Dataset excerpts
####################

SI_EX_cysam[luSI]_[luLI] | cysam [luSI] → cysam [luLI] | several | - | - | -
LI_EX_cysam[luLI]_[fe] | cysam [luLI] → cysam [fe] | several | - | - | -
sIEC_EX_cysam[luI]_[luSI] | sIEC_cysam [luI] ⇌ cysam [luSI] | several | - | - | -
GI_EX_cyst_L[lu]_[d] | cyst_L [d] → cyst_L [lu] | several | - | - | -
SI_EX_cyst_L[lu]_[luSI] | cyst_L [lu] → cyst_L [luSI] | several | - | - | -
SI_EX_cyst_L[luSI]_[luLI] | cyst_L [luSI] → cyst_L [luLI] | several | - | - | -
LI_EX_cyst_L[luLI]_[fe] | cyst_L [luLI] → cyst_L [fe] | several | - | - | -
GI_EX_cytd[lu]_[d] | cytd [d] → cytd [lu] | several | - | - | -
GI_EX_dad_2[lu]_[d] | dad_2 [d] → dad_2 [lu] | several | - | - | -
GI_EX_dca24g[lu]_[d] | dca24g [d] → dca24g [lu] | several | - | - | -
SI_EX_dca24g[lu]_[luSI] | dca24g [lu] → dca24g [luSI] | several | - | - | -
GI_EX_dca3g[lu]_[d] | dca3g [d] → dca3g [lu] | several | - | - | -
SI_EX_dca3g[lu]_[luSI] | dca3g [lu] → dca3g [luSI] | several | - | - | -
GI_EX_dca3s[lu]_[d] | dca3s [d] → dca3s [lu] | several | - | - | -
SI_EX_dca3s[lu]_[luSI] | dca3s [lu] → dca3s [luSI] | several | - | - | -
GI_EX_dcmp[lu]_[d] | DCMP C9H12N3O7P [d] → DCMP C9H12N3O7P [lu] | several | - | - | -
SI_EX_dcmp[lu]_[luSI] | DCMP C9H12N3O7P [lu] → DCMP C9H12N3O7P [luSI] | several | - | - | -
GI_EX_dcyt[lu]_[d] | dcyt [d] → dcyt [lu] | several | - | - | -
GI_EX_ddeccrn[lu]_[d] | ddeccrn [d] → ddeccrn [lu] | several | - | - | -
SI_EX_ddeccrn[lu]_[luSI] | ddeccrn [lu] → ddeccrn [luSI] | several | - | - | -
SI_EX_ddeccrn[luSI]_[luLI] | ddeccrn [luSI] → ddeccrn [luLI] | several | - | - | -
LI_EX_ddeccrn[luLI]_[fe] | ddeccrn [luLI] → ddeccrn [fe] | several | - | - | -
GI_EX_dgmp[lu]_[d] | DGMP C10H12N5O7P [d] → DGMP C10H12N5O7P [lu] | several | - | - | -
SI_EX_dgmp[lu]_[luSI] | DGMP C10H12N5O7P [lu] → DGMP C10H12N5O7P [luSI] | several | - | - | -
SI_EX_dgmp[luSI]_[luLI] | DGMP C10H12N5O7P [luSI] → DGMP C10H12N5O7P [luLI] | several | - | - | -
LI_EX_dgmp[luLI]_[fe] | DGMP C10H12N5O7P [luLI] → DGMP C10H12N5O7P [fe] | several | - | - | -
GI_EX_dgtp[lu]_[d] | DGTP C10H12N5O13P3 [d] → DGTP C10H12N5O13P3 [lu] | several | - | - | -
SI_EX_dgtp[lu]_[luSI] | DGTP C10H12N5O13P3 [lu] → DGTP C10H12N5O13P3 [luSI] | several | - | - | -
SI_EX_dgtp[luSI]_[luLI] | DGTP C10H12N5O13P3 [luSI] → DGTP C10H12N5O13P3 [luLI] | several | - | - | -
LI_EX_dgtp[luLI]_[fe] | DGTP C10H12N5O13P3 [luLI] → DGTP C10H12N5O13P3 [fe] | several | - | - | -
GI_EX_dhap[lu]_[d] | dhap [d] → dhap [lu] | several | - | - | -
SI_EX_dhap[lu]_[luSI] | dhap [lu] → dhap [luSI] | several | - | - | -
SI_EX_dhap[luSI]_[luLI] | dhap [luSI] → dhap [luLI] | several | - | - | -
LI_EX_dhap[luLI]_[fe] | dhap [luLI] → dhap [fe] | several | - | - | -
Colon_EX_dhap[luC]_[luLI] | Colon_dhap [luC] ⇌ dhap [luLI] | several | - | - | -
GI_EX_dhbpt[lu]_[d] | dhbpt [d] → dhbpt [lu] | several | - | - | -
SI_EX_dhbpt[lu]_[luSI] | dhbpt [lu] → dhbpt [luSI] | several | - | - | -
SI_EX_dhbpt[luSI]_[luLI] | dhbpt [luSI] → dhbpt [luLI] | several | - | - | -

####################

WHAT YOU ARE ASKED TO DO:
Above are the entries; copy every line among them that contains the word "DGMP".

RESPONSE FOR THIS EXERCISE:
GI_EX_dgmp[lu]_[d] | DGMP C10H12N5O7P [d] → DGMP C10H12N5O7P [lu] | several | - | - | -
SI_EX_dgmp[lu]_[luSI] | DGMP C10H12N5O7P [lu] → DGMP C10H12N5O7P [luSI] | several | - | - | -
SI_EX_dgmp[luSI]_[luLI] | DGMP C10H12N5O7P [luSI] → DGMP C10H12N5O7P [luLI] | several | - | - | -
LI_EX_dgmp[luLI]_[fe] | DGMP C10H12N5O7P [luLI] → DGMP C10H12N5O7P [fe] | several | - | - | -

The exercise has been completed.